Hybrid technique for optimal placement and sizing of distributed generation units considering real and reactive power injection

Distributed generation resources have played a major role in strengthening the performance of the distribution network (DN). Strategically placing and sizing these resources can relieve the stress on distribution line, fostering a more reliable and sustainable energy supply for a greener tomorrow. The literature outlines various optimization techniques, each with its pros and cons based on the methodology used. Some of these techniques are unable to find out the size and placement of DGs that can supply both active and reactive power, while others have a low rate of convergence and the probability of falling into local optima. This research presents a hybrid technique (AT-GSA) based on an analytical and grid search algorithm that can solve the aforementioned problems.

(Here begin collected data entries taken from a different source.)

One subsystem of EMBL GEMs Bacillus drentensis FJAT 10044, a genome-scale metabolic model of Bacillus drentensis FJAT 10044: 91 reactions and 12 genes.
The model file names no subsystems; reactions are grouped by the subsystem or pathway that their identifiers have in BiGG, VMH, KEGG or MetaCyc.

reaction | equation | compartment | EC | gene rule | PMID
Acyl-(acyl carrier protein):phosphate acyltransferase (C12:0) | Dodecanoyl-ACP (n-C12:0ACP) + H+ + Phosphate => Acyl carrier protein + Dodecanoly-phosphate (n-C12:0) | cytosol | - | plsX | -
Acyl-phosphate:glycerol-3-phosphate acyltransferase (C12:0) | Dodecanoly-phosphate (n-C12:0) + Glycerol 3-phosphate => 1-dodecanoyl-sn-glycerol 3-phosphate + H+ + Phosphate | cytosol | - | plsY | -
1-tetradecanoyl-sn-glycerol 3-phosphate O-acyltransferase (n-C12:0) | 1-dodecanoyl-sn-glycerol 3-phosphate + Dodecanoyl-ACP (n-C12:0ACP) => Acyl carrier protein + 1,2-didodecanoyl-sn-glycerol 3-phosphate | cytosol | 2.3.1.51 | WP_082797490.1 | -
CDP-diacylglycerol synthetase (n-C12:0) | CTP + H+ + 1,2-didodecanoyl-sn-glycerol 3-phosphate => CDP-1,2-didodecanoylglycerol + Diphosphate | cytosol | 2.7.7.41 | A6753_RS21855 | -
Phosphatidylserine syntase (n-C12:0) | CDP-1,2-didodecanoylglycerol + L-Serine => CMP + H+ + Phosphatidylserine (didodecanoyl, n-C12:0) | cytosol | 2.7.8.8 | pssA or pssA | -
Phosphatidylserine decarboxylase (n-C12:0) | H+ + Phosphatidylserine (didodecanoyl, n-C12:0) => CO2 + Phosphatidylethanolamine (didodecanoyl, n-C12:0) | cytosol | 4.1.1.65 | - | -
Phosphatidate phosphatase (n-C12:0) | H2O + 1,2-didodecanoyl-sn-glycerol 3-phosphate => 1,2-Diacyl-sn-glycerol (didodecanoyl, n-C12:0) + Phosphate | cytosol | - | - | -
Diacylglycerol kinase (n-C12:0) | 1,2-Diacyl-sn-glycerol (didodecanoyl, n-C12:0) + ATP => ADP + H+ + 1,2-didodecanoyl-sn-glycerol 3-phosphate | cytosol | - | A6753_RS22150 | -
Acyl-(acyl carrier protein):phosphate acyltransferase (C14:0) | H+ + Myristoyl-ACP (n-C14:0ACP) + Phosphate => Acyl carrier protein + Tetradecanoyl-phosphate (n-C14:0) | cytosol | - | plsX | -
Acyl-phosphate:glycerol-3-phosphate acyltransferase (C14:0) | Glycerol 3-phosphate + Tetradecanoyl-phosphate (n-C14:0) => 1-tetradecanoyl-sn-glycerol 3-phosphate + H+ + Phosphate | cytosol | - | plsY | -
1-tetradecanoyl-sn-glycerol 3-phosphate O-acyltransferase (n-C14:0) | 1-tetradecanoyl-sn-glycerol 3-phosphate + Myristoyl-ACP (n-C14:0ACP) => Acyl carrier protein + 1,2-ditetradecanoyl-sn-glycerol 3-phosphate | cytosol | 2.3.1.51 | WP_082797490.1 | -
CDP-diacylglycerol synthetase (n-C14:0) | CTP + H+ + 1,2-ditetradecanoyl-sn-glycerol 3-phosphate => CDP-1,2-ditetradecanoylglycerol + Diphosphate | cytosol | 2.7.7.41 | A6753_RS21855 | -
Phosphatidylserine syntase (n-C14:0) | CDP-1,2-ditetradecanoylglycerol + L-Serine => CMP + H+ + Phosphatidylserine (ditetradecanoyl, n-C14:0) | cytosol | - | pssA or pssA | -
Phosphatidylserine decarboxylase (n-C14:0) | H+ + Phosphatidylserine (ditetradecanoyl, n-C14:0) => CO2 + Phosphatidylethanolamine (ditetradecanoyl, n-C14:0) | cytosol | - | - | -
Phosphatidate phosphatase (n-C14:0) | H2O + 1,2-ditetradecanoyl-sn-glycerol 3-phosphate => 1,2-Diacyl-sn-glycerol (ditetradecanoyl, n-C14:0) + Phosphate | cytosol | - | - | -
Diacylglycerol kinase (n-C14:0) | 1,2-Diacyl-sn-glycerol (ditetradecanoyl, n-C14:0) + ATP => ADP + H+ + 1,2-ditetradecanoyl-sn-glycerol 3-phosphate | cytosol | - | A6753_RS22150 | -
Acyl-(acyl carrier protein):phosphate acyltransferase (C14:1) | H+ + Phosphate + Cis-tetradec-7-enoyl-[acyl-carrier protein] (n-C14:1) => Acyl carrier protein + Tetradecanoyl-phosphate (n-C14:1) | cytosol | - | plsX | -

Here the goal is to minimize power losses in the DN while enhancing the DN's voltage profile and voltage stability index (VSI). IEEE 33-bus and IEEE 69-bus systems are being used to validate the proposed technique. The findings indicate that by injecting real and reactive power, the IEEE 33-bus and IEEE 69-bus systems experienced a reduction in losses of 88.26% and 93.21%, respectively, compared to base losses. The average absolute error (AAE) of the voltages shows a substantial decrease, declining from 0.0561 and 0.0268, respectively, to 0.0062 and 0.0069. The VSI for each DN has also shown a substantial increase in comparison to the reference case.